Work request:
All the entries that follow are to be returned exactly.
(Data excerpts begins)
Transcription factor: ATF5 (activating transcription factor 5)
Species: Homo sapiens
Database: ChEA3 tissue library, all tissues
Content: genes co-expressed with the factor in samples of this tissue

Co-expressed genes (300):
MSC, NFKBIE, NFKB2, TNIP1, CD40, TRAF1, TNFSF9, ICAM1, CD80, EHD1, SLAMF7, IRF5, RELB, CTSZ, CH507-9B2.1, LILRB4, SRC, TSPAN33, TICAM1, CD274, SLC15A3, SLAMF1, SOCS1, SPHK1, EBI3,
DUSP5, GRINA, MMP19, DHX58, ADORA2A, RAB7B, SLC2A6, IL27, NINJ1, RFTN1, IL4I1, MAN2B1, GPR84, SIGLEC1, RNF19B, BCL3, SLC43A3, GRN, DOT1L, GPR132, CCR5, OGFR, ZC3H12A, MX1, IL1RN,
TNF, TRIP10, LILRB1, PIM3, MMP9, C1QA, DUSP2, CD68, RAB35, MAPKAPK2, ADPRH, AMPD3, ORM1, NFKB1, CHMP4B, NEURL3, CREG1, UNC93B1, FTL, MYO9B, NIPAL4, PLAUR, RAPGEF1, LGMN, FCER2,
TRIM25, IFI30, NEK6, CTSB, TRAF3, C1QC, PTPN1, ACOD1, RNASE1, TYMP, EPOP, MAFG, KCNN4, IL10, PML, SDS, ANKRD33B, INSIG1, TNFRSF14, METRNL, FOLR2, TNFRSF13B, IFIH1, MKNK2, SHFL,
FCGRT, OAS2, GRAMD1A, TFEB, RP5-966M1.6, STAB1, SQOR, ORM2, PI4K2B, LGALS9, CCRL2, ARHGEF2, IRF7, PPIF, ANGPTL6, PAX5, HELZ2, NR1H3, PFKFB3, ABCD1, IL15RA, LILRB5, CD70, CTSH, DRAM1,
ACP2, MGAT1, IER3, ZBTB32, OASL, MCOLN2, PLEKHM2, ITIH4, ZMIZ2, TNFRSF8, LAP3, CEBPB, CD163, STAT5A, F12, SEMA7A, DPP7, LACTB, ISG15, GADD45B, TPRA1, IL21R, FMNL3, MYO1G, PARP10,
C8B, ABTB2, SYVN1, LAMP1, AHRR, BAX, APOC1, FCAMR, SEPHS2, IRF4, LILRB2, SPSB1, RUNX3, CCL3L3, PIK3R6, APOC4-APOC2, IFI35, EMILIN2, TNFAIP2, ACP5, AFM, NUCB1, LONP1, TOM1, FURIN,
AGXT, PLEKHO1, CD14, CMTR1, CFHR2, GLTPD2, CMKLR1, KMO, CMPK2, TNFRSF1B, PILRA, APCS, TMEM51, GM2A, FTH1, UBALD2, AKT1S1, BATF, CTSD, FLVCR2, OAS1, PLEKHO2, ITIH1, FUCA1, IRAK2,
OSGIN1, PIK3AP1, WARS1, APOC2, NECTIN2, CYP27B1, CTSL, STK40, EHD4, SOCS3, ATXN2L, C8A, CCR7, SAA4, FNBP1, XXBAC-BPG116M5.17, SLC43A2, CTD-2192J16.22, FFAR3, VAC14, IFIT3, SLC66A2, TAP1, ZMYND15, HLA-DRB1,
NPC2, PPAN, SBNO2, SLC22A7, MOB3C, USP12, CYP2D6, LAPTM5, HP, CCL22, SZRD1, CDKN1A, SGPP2, AP5Z1, SOD2, TMEM63B, CARM1, CSK, IRF8, CLCF1, BCL2, F7, AGPAT3, PARP12, IER5,
FBRS, C3P1, PIK3R5, USF2, DTX2, CAPG, TNIP3, IZUMO4, CXCL3, ZNFX1, CCL3, PGLYRP2, PPAN-P2RY11, SYNGR2, ARID5A, OAS3, NAGLU, HMOX1, CYP1B1, CYBA, CXCL11, P2RY6, PPP6R1, OSCAR, C9,
PI4K2A, NRROS, RAB20, MFSD2A, INHBE, SLC25A47, FCGR2B, C2, UBE2Z, ELL, HPX, AMDHD2, MAT1A, REPIN1, RASL11A, INHBC, SDF4, MEF2B, AGXT2, APH1A, STAT1, PKD2L1, FPR3, ELF4, CD86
(Data excerpts ends)
Solution to the exercise:
Transcription factor: ATF5 (activating transcription factor 5)
Species: Homo sapiens
Database: ChEA3 tissue library, all tissues
Content: genes co-expressed with the factor in samples of this tissue

Co-expressed genes (300):
MSC, NFKBIE, NFKB2, TNIP1, CD40, TRAF1, TNFSF9, ICAM1, CD80, EHD1, SLAMF7, IRF5, RELB, CTSZ, CH507-9B2.1, LILRB4, SRC, TSPAN33, TICAM1, CD274, SLC15A3, SLAMF1, SOCS1, SPHK1, EBI3,
DUSP5, GRINA, MMP19, DHX58, ADORA2A, RAB7B, SLC2A6, IL27, NINJ1, RFTN1, IL4I1, MAN2B1, GPR84, SIGLEC1, RNF19B, BCL3, SLC43A3, GRN, DOT1L, GPR132, CCR5, OGFR, ZC3H12A, MX1, IL1RN,
TNF, TRIP10, LILRB1, PIM3, MMP9, C1QA, DUSP2, CD68, RAB35, MAPKAPK2, ADPRH, AMPD3, ORM1, NFKB1, CHMP4B, NEURL3, CREG1, UNC93B1, FTL, MYO9B, NIPAL4, PLAUR, RAPGEF1, LGMN, FCER2,
TRIM25, IFI30, NEK6, CTSB, TRAF3, C1QC, PTPN1, ACOD1, RNASE1, TYMP, EPOP, MAFG, KCNN4, IL10, PML, SDS, ANKRD33B, INSIG1, TNFRSF14, METRNL, FOLR2, TNFRSF13B, IFIH1, MKNK2, SHFL,
FCGRT, OAS2, GRAMD1A, TFEB, RP5-966M1.6, STAB1, SQOR, ORM2, PI4K2B, LGALS9, CCRL2, ARHGEF2, IRF7, PPIF, ANGPTL6, PAX5, HELZ2, NR1H3, PFKFB3, ABCD1, IL15RA, LILRB5, CD70, CTSH, DRAM1,
ACP2, MGAT1, IER3, ZBTB32, OASL, MCOLN2, PLEKHM2, ITIH4, ZMIZ2, TNFRSF8, LAP3, CEBPB, CD163, STAT5A, F12, SEMA7A, DPP7, LACTB, ISG15, GADD45B, TPRA1, IL21R, FMNL3, MYO1G, PARP10,
C8B, ABTB2, SYVN1, LAMP1, AHRR, BAX, APOC1, FCAMR, SEPHS2, IRF4, LILRB2, SPSB1, RUNX3, CCL3L3, PIK3R6, APOC4-APOC2, IFI35, EMILIN2, TNFAIP2, ACP5, AFM, NUCB1, LONP1, TOM1, FURIN,
AGXT, PLEKHO1, CD14, CMTR1, CFHR2, GLTPD2, CMKLR1, KMO, CMPK2, TNFRSF1B, PILRA, APCS, TMEM51, GM2A, FTH1, UBALD2, AKT1S1, BATF, CTSD, FLVCR2, OAS1, PLEKHO2, ITIH1, FUCA1, IRAK2,
OSGIN1, PIK3AP1, WARS1, APOC2, NECTIN2, CYP27B1, CTSL, STK40, EHD4, SOCS3, ATXN2L, C8A, CCR7, SAA4, FNBP1, XXBAC-BPG116M5.17, SLC43A2, CTD-2192J16.22, FFAR3, VAC14, IFIT3, SLC66A2, TAP1, ZMYND15, HLA-DRB1,
NPC2, PPAN, SBNO2, SLC22A7, MOB3C, USP12, CYP2D6, LAPTM5, HP, CCL22, SZRD1, CDKN1A, SGPP2, AP5Z1, SOD2, TMEM63B, CARM1, CSK, IRF8, CLCF1, BCL2, F7, AGPAT3, PARP12, IER5,
FBRS, C3P1, PIK3R5, USF2, DTX2, CAPG, TNIP3, IZUMO4, CXCL3, ZNFX1, CCL3, PGLYRP2, PPAN-P2RY11, SYNGR2, ARID5A, OAS3, NAGLU, HMOX1, CYP1B1, CYBA, CXCL11, P2RY6, PPP6R1, OSCAR, C9,
PI4K2A, NRROS, RAB20, MFSD2A, INHBE, SLC25A47, FCGR2B, C2, UBE2Z, ELL, HPX, AMDHD2, MAT1A, REPIN1, RASL11A, INHBC, SDF4, MEF2B, AGXT2, APH1A, STAT1, PKD2L1, FPR3, ELF4, CD86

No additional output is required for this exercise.